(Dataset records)
════════════════
Tyrosine, Tryptophan, and Phenylalanine Metabolism in Escherichia coli str. K-12 substr. MG1655
Subsystem of mannoseanaerobicNO3 (SBRG/MetPath), a genome-scale metabolic model of Escherichia coli str. K-12 substr. MG1655. It holds 23 reactions and 24 genes.

1. 3-deoxy-D-arabino-heptulosonate 7-phosphate synthetase (DDPA), EC 2.5.1.54
   D-Erythrose 4-phosphate + H2O + Phosphoenolpyruvate => 2-Dehydro-3-deoxy-D-arabino-heptonate 7-phosphate + Phosphate  (cytosol)
   Genes: aroF [b2601] or aroG [b0754] or aroH [b1704]

2. 3-dehydroquinate synthase (DHQS), EC 4.2.3.4
   2-Dehydro-3-deoxy-D-arabino-heptonate 7-phosphate => 3-Dehydroquinate + Phosphate  (cytosol)
   Genes: aroB [b3389]

3. 3-dehydroquinate dehydratase, irreversible (DHQTi), EC 4.2.1.10
   3-Dehydroquinate => 3-Dehydroshikimate + H2O  (cytosol)
   Genes: aroD [b1693]

4. Shikimate dehydrogenase (SHK3Dr), EC 1.1.1.25, 1.1.1.282
   3-Dehydroshikimate + H+ + NADPH <=> NADP+ + Shikimate  (cytosol)
   Genes: ydiB [b1692] or aroE [b3281]

5. Shikimate kinase (SHKK), EC 2.7.1.71
   ATP + Shikimate => ADP + H+ + Shikimate 5-phosphate  (cytosol)
   Genes: aroK [b3390] or aroL [b0388]

6. 3-phosphoshikimate 1-carboxyvinyltransferase (PSCVT), EC 2.5.1.19
   Phosphoenolpyruvate + Shikimate 5-phosphate <=> 5-O-(1-Carboxyvinyl)-3-phosphoshikimate + Phosphate  (cytosol)
   Genes: aroA [b0908]

7. Chorismate synthase (CHORS), EC 4.2.3.5
   5-O-(1-Carboxyvinyl)-3-phosphoshikimate => Chorismate + Phosphate  (cytosol)
   Genes: aroC [b2329]

8. Anthranilate synthase (ANS), EC 4.1.3.27
   Chorismate + L-Glutamine => Anthranilate + L-Glutamate + H+ + Pyruvate  (cytosol)
   Genes: trpD [b1263] and trpE [b1264]

9. Acetyl-CoA:anthranilate acetyltransferase (ACANTHAT)
   Acetyl-CoA + Anthranilate => N-Acetylanthranilate + CoA  (cytosol)
   Genes: nhoA [b1463]

10. Anthranilate phosphoribosyltransferase (ANPRT), EC 2.4.2.18
   Anthranilate + 5-Phospho-alpha-D-ribose 1-diphosphate => Diphosphate + N-(5-Phospho-D-ribosyl)anthranilate  (cytosol)
   Genes: trpD [b1263]

11. Phosphoribosylanthranilate isomerase (irreversible) (PRAIi), EC 5.3.1.24
   N-(5-Phospho-D-ribosyl)anthranilate => 1-(2-Carboxyphenylamino)-1-deoxy-D-ribulose 5-phosphate  (cytosol)
   Genes: trpC [b1262]

12. Indole-3-glycerol-phosphate synthase (IGPS), EC 4.1.1.48
   1-(2-Carboxyphenylamino)-1-deoxy-D-ribulose 5-phosphate + H+ => C'-(3-Indolyl)-glycerol 3-phosphate + CO2 + H2O  (cytosol)
   Genes: trpC [b1262]

13. Tryptophan synthase (indoleglycerol phosphate) (TRPS1), EC 4.2.1.20
   C'-(3-Indolyl)-glycerol 3-phosphate + L-Serine => Glyceraldehyde 3-phosphate + H2O + L-Tryptophan  (cytosol)
   Genes: trpA [b1260] and trpB [b1261]

14. Tryptophanase (L-tryptophan) (TRPAS2), EC 4.1.99.1
   H2O + L-Tryptophan <=> Indole + Ammonium + Pyruvate  (cytosol)
   Genes: tnaA [b3708]

15. Tryptophan synthase (indole) (TRPS2), EC 4.2.1.122, 4.2.1.20
   Indole + L-Serine => H2O + L-Tryptophan  (cytosol)
   Genes: trpA [b1260] and trpB [b1261]

16. Tryptophan synthase (indoleglycerol phosphate) (TRPS3), EC 4.1.2.8, 4.2.1.20
   C'-(3-Indolyl)-glycerol 3-phosphate => Glyceraldehyde 3-phosphate + Indole  (cytosol)
   Genes: trpA [b1260] and trpB [b1261]

17. Phenylalanine transaminase (PHETA1), EC 2.6.1.1, 2.6.1.5, 2.6.1.57
   2-Oxoglutarate + L-Phenylalanine <=> L-Glutamate + Phenylpyruvate  (cytosol)
   Genes: tyrB [b4054] or aspC [b0928] or ilvE [b3770]

18. Tyrosine transaminase (TYRTA), EC 2.6.1.1, 2.6.1.5, 2.6.1.57
   2-Oxoglutarate + L-Tyrosine <=> 3-(4-Hydroxyphenyl)pyruvate + L-Glutamate  (cytosol)
   Genes: tyrB [b4054] or aspC [b0928]

19. Chorismate mutase (CHORM), EC 5.4.99.5
   Chorismate => Prephenate  (cytosol)
   Genes: pheA [b2599] or tyrA [b2600]

20. Prephenate dehydrogenase (PPND), EC 1.3.1.12
   NAD+ + Prephenate => 3-(4-Hydroxyphenyl)pyruvate + CO2 + NADH  (cytosol)
   Genes: tyrA [b2600]

21. Prephenate dehydratase (PPNDH), EC 4.2.1.51, 4.2.1.91
   H+ + Prephenate => CO2 + H2O + Phenylpyruvate  (cytosol)
   Genes: pheA [b2599]

22. Quinate dehydrogenase (QUINDH), EC 1.1.1.24, 1.1.1.282
   NAD+ + Quinate <=> 3-Dehydroquinate + 2 H+ + NADH  (cytosol)
   Genes: ydiB [b1692]

23. Phospho-L-tyrosine phosphatase (periplasmic) (TYRPpp)
   H2O + Phosphotyrosine => Phosphate + L-Tyrosine  (periplasm)
   Genes: aphA [b4055]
════════════════
**WHAT TO PRODUCE:** Find each line in the data above with the word "indoleglycerol", then copy it.

**OUTPUT FOR THIS TASK:**
13. Tryptophan synthase (indoleglycerol phosphate) (TRPS1), EC 4.2.1.20
16. Tryptophan synthase (indoleglycerol phosphate) (TRPS3), EC 4.1.2.8, 4.2.1.20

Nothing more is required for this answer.